Section 43(1) provides that ‘actual cost’ means the actual cost of the asset to the assessee as reduced by that portion of the cost, as has been met directly or indirectly by any other person or authority. Thus where tenements have been constructed under the subsidized industrial housing scheme whereby 25 per cent of the admissible cost of construction has been received from Government as subsidy, the original cost of construction would be reduced by the subsidy amount for purposes of calculating depreciation.
- Circular No. 190, dated 1st March, 1976 clarifies that the amount of subsidy received under “10 per cent Central Outright Grant of Subsidy Scheme, 1971” for industrial units to be set up in certain selected backward districts/areas is to be deducted from the cost of the assets for purposes of allowing development rebate and depreciation on such assets.

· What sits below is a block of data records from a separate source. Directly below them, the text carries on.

RNA processing > RNA modification > tRNA methylation > TRM7-TRM732/TRM734 tRNA cytidine/guanosine-methyltransferase complex > component TRM732
Helianthus annuus, MapMan bin assignment (PLAZA 5.0)

Identifier: 16.5.7.2.2
Parent terms: is a RNA processing > RNA modification > tRNA methylation > TRM7-TRM732/TRM734 tRNA cytidine/guanosine-methyltransferase complex

Genes assigned to this bin (1):
- HanXRQChr14g0439111
- CO2 [extracellular space] <=> CO2 [cytosol]. CO2 Transporter via Diffusion, no gene assigned.
- chromate [cytosol] + H+ [extracellular space] <=> chromate [extracellular space] + H+ [cytosol]. chromate transport out via proton antiport, encoded by 213810.4.peg.1511 and 213810.4.peg.1512.
- ATP [cytosol] + Co2+ [extracellular space] + H2O [cytosol] => ADP [cytosol] + Co2+ [cytosol] + H+ [cytosol] + phosphate [cytosol]. Cobalt transport via ABC system, no gene assigned.
- ATP [cytosol] + Gemcitabine [extracellular space] + H2O [cytosol] => ADP [cytosol] + Gemcitabine [cytosol] + H+ [cytosol] + phosphate [cytosol]. Gemcitabine (2,2-difluorodeoxycytidine) Purine nucleoside ABC transporter, no gene assigned.
- 2,2-Difluorodeoxyuridine [cytosol] => 2,2-Difluorodeoxyuridine [extracellular space]. 2,2-Difluorodeoxyuridine export, no gene assigned.
- 5,6-Dihydro-5-fluorouracil [extracellular space] <=> 5,6-Dihydro-5-fluorouracil [cytosol]. 5,6-Dihydro 5-Fluoro Uracil Transport via Faciliated Diffusion, no gene assigned.
- Dephospho-CoA [extracellular space] + 2 H+ [extracellular space] => Dephospho-CoA [cytosol] + 2 H+ [cytosol]. dpcoa[c] transporter, no gene assigned.
- Ethanol [extracellular space] + H+ [extracellular space] <=> Ethanol [cytosol] + H+ [cytosol]. ethanol reversible transport via proton symport, no gene assigned.
- ATP [cytosol] + Fe2+ [extracellular space] + H2O [cytosol] => ADP [cytosol] + Fe2+ [cytosol] + H+ [cytosol] + phosphate [cytosol]. iron (II) transport via ABC system, encoded by 213810.4.peg.1160 or 213810.4.peg.494.
- ATP [cytosol] + Fe3+ [extracellular space] + H2O [cytosol] => ADP [cytosol] + Fe3+ [cytosol] + H+ [cytosol] + phosphate [cytosol]. iron (III) transport via ABC system (EC 3.6.3.30), no gene assigned.
- ATP [cytosol] + Folate [cytosol] + H2O [cytosol] => ADP [cytosol] + Folate [extracellular space] + H+ [cytosol] + phosphate [cytosol]. Folate Transport by ABCa11, encoded by 213810.4.1229_27.peg or 213810.4.1230_27.peg or 213810.4.1231_26.peg.
- Formate [extracellular space] <=> Formate [cytosol]. formate transport via diffusion, no gene assigned.
- Fumarate [extracellular space] + H+ [extracellular space] => Fumarate [cytosol] + H+ [cytosol]. fumarate irreversible transport via symport, no gene assigned.
- D-Galactose [extracellular space] <=> D-Galactose [cytosol]. Galactose Transport (Uniport), no gene assigned.
- ATP [cytosol] + D-glucose [extracellular space] + H2O [cytosol] => ADP [cytosol] + D-glucose [cytosol] + H+ [cytosol] + phosphate [cytosol]. D-glucose transport via ABC system (EC 3.6.3.17), encoded by 213810.4.peg.165.
- D-glucose [extracellular space] + Phosphoenolpyruvate [cytosol] => D-Glucose 6-phosphate [cytosol] + Pyruvate [cytosol]. D-glucose transport via PEP:Pyr PTS, encoded by 213810.4.peg.2040 or (213810.4.peg.2040 and 213810.4.peg.646 and 213810.4.peg.647).
- ATP [cytosol] + L-glutamate [extracellular space] + H2O [cytosol] => ADP [cytosol] + L-glutamate [cytosol] + H+ [cytosol] + phosphate [cytosol]. L-glutamate transport via ABC system (EC 3.6.3.21), encoded by 213810.4.peg.1749.
- ATP [cytosol] + Glycyl-L-asparagine [extracellular space] + H2O [cytosol] => ADP [cytosol] + Glycyl-L-asparagine [cytosol] + H+ [cytosol] + phosphate [cytosol]. Glycyl-L-asparagine transport via ABC system, encoded by 213810.4.peg.2181.
- ATP [cytosol] + Glycyl-L-aspartate [extracellular space] + H2O [cytosol] => ADP [cytosol] + Glycyl-L-aspartate [cytosol] + H+ [cytosol] + phosphate [cytosol]. Glycyl-L-aspartate transport via ABC system, encoded by 213810.4.peg.2181.
- ATP [cytosol] + Gly-Cys [extracellular space] + H2O [cytosol] => ADP [cytosol] + Gly-Cys [cytosol] + H+ [cytosol] + phosphate [cytosol]. Gly-Cys ABC transporter, encoded by 213810.4.peg.2181.
- ATP [cytosol] + Glycyl-L-glutamine [extracellular space] + H2O [cytosol] => ADP [cytosol] + Glycyl-L-glutamine [cytosol] + H+ [cytosol] + phosphate [cytosol]. Glycyl-L-glutamine transport via ABC system, encoded by 213810.4.peg.2181.
- ATP [cytosol] + Glycyl-L-glutamate [extracellular space] + H2O [cytosol] => ADP [cytosol] + Glycyl-L-glutamate [cytosol] + H+ [cytosol] + phosphate [cytosol]. Glycyl-L-glutamate transport via ABC system, encoded by 213810.4.peg.2181.
- Glycylleucine [extracellular space] + H+ [extracellular space] => Glycylleucine [cytosol] + H+ [cytosol]. Transport of Glycylleucine by the Apical Pept1 Amino Acid Transporters, encoded by 213810.4.peg.2181.
- ATP [cytosol] + Glycyl-L-methionine [extracellular space] + H2O [cytosol] => ADP [cytosol] + Glycyl-L-methionine [cytosol] + H+ [cytosol] + phosphate [cytosol]. Glycyl-L-methionine transport via ABC system, encoded by 213810.4.peg.2181.
- ATP [cytosol] + Glycylphenylalanine [extracellular space] + H2O [cytosol] => ADP [cytosol] + Glycylphenylalanine [cytosol] + H+ [cytosol] + phosphate [cytosol]. Glycyl-L-phenylalanine transport via ABC system, encoded by 213810.4.peg.2181.
- ATP [cytosol] + Glycylproline [extracellular space] + H2O [cytosol] => ADP [cytosol] + Glycylproline [cytosol] + H+ [cytosol] + phosphate [cytosol]. Glycyl-L-proline transport via ABC system, encoded by 213810.4.peg.2181.
- ATP [cytosol] + Glycyl-L-tyrosine [extracellular space] + H2O [cytosol] => ADP [cytosol] + Glycyl-L-tyrosine [cytosol] + H+ [cytosol] + phosphate [cytosol]. Glycyl-L-tyrosine transport via ABC system, encoded by 213810.4.peg.2181.
- H2O [extracellular space] <=> H2O [cytosol]. H2O Transport via Diffusion, no gene assigned.
- ATP [cytosol] + H2O [cytosol] + Hg2+ [cytosol] => ADP [cytosol] + H+ [cytosol] + Hg2+ [extracellular space] + phosphate [cytosol]. Mercury (Hg+2) ABC transporter, encoded by 213810.4.peg.1811 or 213810.4.peg.2155 or 213810.4.peg.506 or 213810.4.peg.827.
- Hypoxanthine [extracellular space] <=> Hypoxanthine [cytosol]. Hypoxanthine Transport, encoded by 213810.4.peg.1523.
- ATP [cytosol] + H2O [cytosol] + L-isoleucine [extracellular space] => ADP [cytosol] + H+ [cytosol] + L-isoleucine [cytosol] + phosphate [cytosol]. L-isoleucine transport via ABC system, no gene assigned.
- H+ [extracellular space] + Lactulose [extracellular space] <=> H+ [cytosol] + Lactulose [cytosol]. Lactulose transport via proton symport, no gene assigned.
- ATP [cytosol] + H2O [cytosol] + Lactose [extracellular space] => ADP [cytosol] + H+ [cytosol] + Lactose [cytosol] + phosphate [cytosol]. lactose transport via ABC system (import), encoded by 213810.4.peg.2174.
- H+ [extracellular space] + L-leucine [extracellular space] <=> H+ [cytosol] + L-leucine [cytosol]. L-leucine reversible transport via proton symport, no gene assigned.
- ATP [cytosol] + H2O [cytosol] + Maltose [extracellular space] => ADP [cytosol] + H+ [cytosol] + Maltose [cytosol] + phosphate [cytosol]. maltose transport via ABC system (EC 3.6.3.19), encoded by 213810.4.peg.165 or 213810.4.peg.2174.
- ATP [cytosol] + H2O [cytosol] + mannotriose (beta-1,4) [extracellular space] => ADP [cytosol] + H+ [cytosol] + mannotriose (beta-1,4) [cytosol] + phosphate [cytosol]. mannotriose transport via ABC transporter, no gene assigned.
- ATP [cytosol] + H2O [cytosol] + L-methionyl-L-alanine [extracellular space] => ADP [cytosol] + H+ [cytosol] + L-methionyl-L-alanine [cytosol] + phosphate [cytosol]. L-methionyl-L-alanine transport via ABC system, encoded by 213810.4.peg.2181.
- ATP [cytosol] + H2O [cytosol] + L-methionine [extracellular space] => ADP [cytosol] + H+ [cytosol] + L-methionine [cytosol] + phosphate [cytosol]. L-methionine transport via ABC system, encoded by 213810.4.483_23.peg.
- ATP [cytosol] + H2O [cytosol] + magnesium [extracellular space] => ADP [cytosol] + H+ [cytosol] + magnesium [cytosol] + phosphate [cytosol]. magnesium transport via ABC system (EC 3.6.3.2), no gene assigned.
- ATP [cytosol] + H2O [cytosol] + Mn2+ [extracellular space] => ADP [cytosol] + H+ [cytosol] + Mn2+ [cytosol] + phosphate [cytosol]. manganese transport via ABC system (EC 3.6.3.35), no gene assigned.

- However it was held in CIT v Godavary Plywoods Ltd, (1986) 168 ITR 632 (AP) that the subsidy, either under the Central Subsidy Scheme or any State incentive’ scheme, is granted more as recompense for the hardships and inconveniences which the entrepreneur may encounter while setting up industries in backward areas. There is no provision in either of the schemes to show that the subsidy is granted for the specific purpose of meeting a portion of the cost of the assets. The subsidy, therefore, cannot be deducted from the actual cost of the assets to the assessee for the purpose of allowing depreciation.
- Similarly it was held in CIT v Premier Extraction  175 ITR 22 that the amount of capital subsidy received by the assessee from the Government to industrialize backward areas and provide employment will not go to reduce the cost of the assets and the subsidy cannot be deducted in computing the actual cost for purposes of calculating depreciation.
- It is not the cost of the asset alone that is included in the term ‘actual cost’ but expenses incurred in obtaining and installing etc. of the plant and machinery etc. are also included therein.